そのため、1つ前に選択した国にあてはまる言語に変わってしまうという、予想外の動きになってしまっていたのでした。
イメージしにくかったのですが、setFormValueする時に最初にformValueオブジェクトをスプレッド構文で展開している理由を考えるとわかりやすいと思いました。
formValueをスプレッド構文で展開するのは、更新するstateで上書きするためです。

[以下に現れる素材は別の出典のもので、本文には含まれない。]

# CCNI2

Organism: Homo sapiens
Source: Harmonizome dataset CM4AI KOLF21J CRISPRi Gene Perturbation Atlas
Set type: gene perturbation
Association: gene-gene perturbation associations by differential expression of gene A following perturbation of gene B
Measurement: gene expression by RNA-seq

cyclin I family member 2 (NCBI Entrez Gene Database, 645121)

Increased expression (204):
NIPSNAP3B C6orf58 GFAP LILRB3 SIGLEC1 GDNF RSPO3 SLC30A2 SLC30A4 CCL5 PERM1 DDN FBXL8 HPCAL4 LRRTM2 GNLY CELF6 AKR1C2 TRIM15 FOXA1 ADH1B OPRL1 VSX1 AVP HLA-DPA1
LDHC NWD1 LHX6 RNASE6 ANXA2R SPINK14 OR5V1 COL15A1 SFTPB TPSD1 C3orf22 FSCN2 RGPD3 SLC28A3 TCP11 S100A3 ANKRD30B SLC6A1 SMIM47 GGTA1 MCHR1 HTRA4 FRG2C STX11 ACSL5
TREX2 GC HTD2 PLAAT4 CCN6 DPEP2NB C1orf232 H3-7 MYMK PEAK3 CFAP276 H1-8 CFAP119 IMPG1 FAM228A CFAP99 PCDHA3 FOXD1 DNMT3L MEP1A KLHL34 LURAP1L MYO7B TEX101 AMBP
IL31RA IL7R VCX3A SAA1 SLC9A3 BHLHA9 IL5 C1orf162 CACNA1S HTR6 VPREB3 PRM1 HSD17B3 ANKRD33 COX6A2 CARD9 AMER2 RSPH10B CLEC18C CWH43 PATE2 SAMD7 APOL6 UTS2B ACSM4
CLEC4D APLNR TMEM132E MYF6 PCDHGB2 PMP2 TBPL2 CPO KRT14 HSPB2 ADAM7 TMED6 ALOXE3 ANKRD2 DMRTA2 C8G B4GALNT2 MYOZ2 OTOP3 DAW1 LHX2 AOC1 VWC2L GALNT5 CD27
TMPPE ASCL3 CASQ1 UPK1B EFEMP2 ARR3 CIB3 TMEM31 CIB4 LY96 PSG11 TG ZC3H12D TMEM213 LRRC3 ZNF404 GSTA2 PTPRQ PMP22 BAALC MPND ADPRHL1 CBR3 PLET1 INTS7
TRIM56 RPL36AL WDR76 SNAP29 USP43 ERICH2 SHE HACL2 BBS9 ZC3HAV1 RIF1 SLC12A1 MGST3 CDC25B TMEM163 C1QTNF2 KCTD11 GRK7 MDGA2 PFKFB1 LOX CATSPERQ MAFA SMS RITA1
KIF2C SULT4A1 NCK2 ANAPC13 THSD1 MOB1A ZFP62 MICA TRAPPC2 TRAIP RGPD6 WFDC10B USP31 MME SPRYD4 FAAH MAPK6 APOLD1 SCN1B MXRA5 ARHGAP39 TRIM25 CHDH IGDCC3 SPATC1L
GOPC TRUB1 NOVA2 ZFP90

Decreased expression (80):
C22orf23, ANKMY1, FLNC, NTF3, IRF4, RERG, C6orf118, KIAA1328, NPIPB15, SMIM22, LECT2, CLIC2, MR1, BATF2, CD8B, CIROZ, PRB3, HES2, SPDEF, ALDH1A1, LGALS9, THPO, ADAM21, ABCG4, GPR149,
LCNL1, ALKAL1, C4orf50, CXCR4, KLF9, CLDN14, KCNA3, HCLS1, HIVEP3, NKAIN1, NLRC5, ADORA1, ACOT13, TMBIM1, PACSIN2, EPS15, IKZF4, DNAI4, TRABD2B, MTERF1, PECR, RUNDC3B, TMEM190, LHCGR, TRMT44,
FBLN7, FBXO32, SGK2, RAB6A, ALDH1B1, PABPC5, H4C2, MOK, CENPB, DDX28, STX2, SIGLEC10, PRR19, CTSL, TFG, PANX2, SERPINB8, E2F7, TMEM164, DNAJC15, MPHOSPH8, SOX8, TMEM51, RAB14, SPIN1,
FILIP1, ANTXR1, CXCL3, ZFTA, ZNF354B
CRCGN014_HEPG2_3H:C17
Homo sapiens, Harmonizome dataset Carcinogenome Chemical Perturbation Carcinogenicity Signatures

indole 40.2 um perturbation at 3 h in HEPG2 (Carcinogenome)

Set type: small molecule perturbation
Association: gene-small molecule perturbation associations by differential expression of gene following small molecule perturbation
Measurement: gene expression by L1000 assay

Increased expression (48):
INPP4B, MLLT11, CXCL2, HERC6, ABCC5, LCN2, GPATCH8, KCNK1, BACE2, CIAO3, HOXA10, DYRK3, AMDHD2, CEP57, MYLK, SYNE2, DDIT4, P4HTM, IKZF1, EPHB2, EVL, AXIN1, NR1H2, FCHO1, NOTCH1,
RRS1, JADE2, CHMP6, RAP1GAP, DNMT3A, ST3GAL5, CCDC86, GNAI2, CYTH1, SAA2, DEFB1, ADRB2, FOSL1, AGPAT2, SCML2, ANO1, GLI3, GOLM1, ANKRD49, SSBP2, NME4, INSIG1, DHX58

Decreased expression (37):
NGRN, CDC20, TM9SF3, ST6GALNAC2, SLC35F2, CAB39, CCNB2, ZNF586, YTHDF1, AURKB, PCNA, FOXJ3, NRIP1, HTRA1, LOC124907782, TCTN1, WDR7, CSK, OXA1L, TICAM1, ITFG1, AKAP8, TSPAN4, FOS, SFT2D2,
NR2F6, IRX4, ESRP2, AGL, FGFR4, MYO1F, PRAF2, TRIP13, GPR176, ERBB2, VOPP1, PIK3R4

つまり、展開されたformValueは、まだ更新していないstate、1つ前のstateということです。
ではどうすれば良いのか。
選択された国によってlanguageを切り替えたいので、ユーザーがそのとき選択した国によって判定すれば良いことになります。それはつまり、event.target.value
です。
解決
以下が修正したコードです。
ついでにDRY原則に則って、共通するcountryCode
を変数に切り出しました。
onChange={(event) => {
const countryCode = event.target.value;
setFormValue({
...formValue,
countryCode,
language:
countryCode === 'JP' ? Language.jp : Language.eng,
});
これによって、日本を選択した場合は言語が日本語、日本以外を選択した場合は言語が英語という要件を満たすことができました。
学んだこと
- onChangeなどのイベントでは、実行されて初めてstateが更新される
- イベントの中でstateを参照するときは、いつの時点のstateなのかを意識する!
終わりに
実務でコードを書くとき、すでにプロダクトは動いているものなので、大体はどこかで同じような実装がすでにされていて、それを参考にして書いています。
言い方を悪くすると、コピペです。
わざわざ自分でロジック考えるよりも、先輩エンジニアが書いたコードの方が良いコードのはずですし、速いですから…
しかし、コピペしまくるのはよくないですね。
なんとなくでコードを書いてしまって、考える機会を減らしてしまいます。
今回の実装もこういうもの!と型のように覚えてしまっていて特に意識していなかったところですが、自分でコードを書いて間違えることで、なぜそう書いてあるのかを気づくことができました。
理由がわかって意識して書くのと、なんとなく書いてしまうのとでは、理解度に大きな差が出ると思うので、今後も考えながら実装することを忘れないようにします。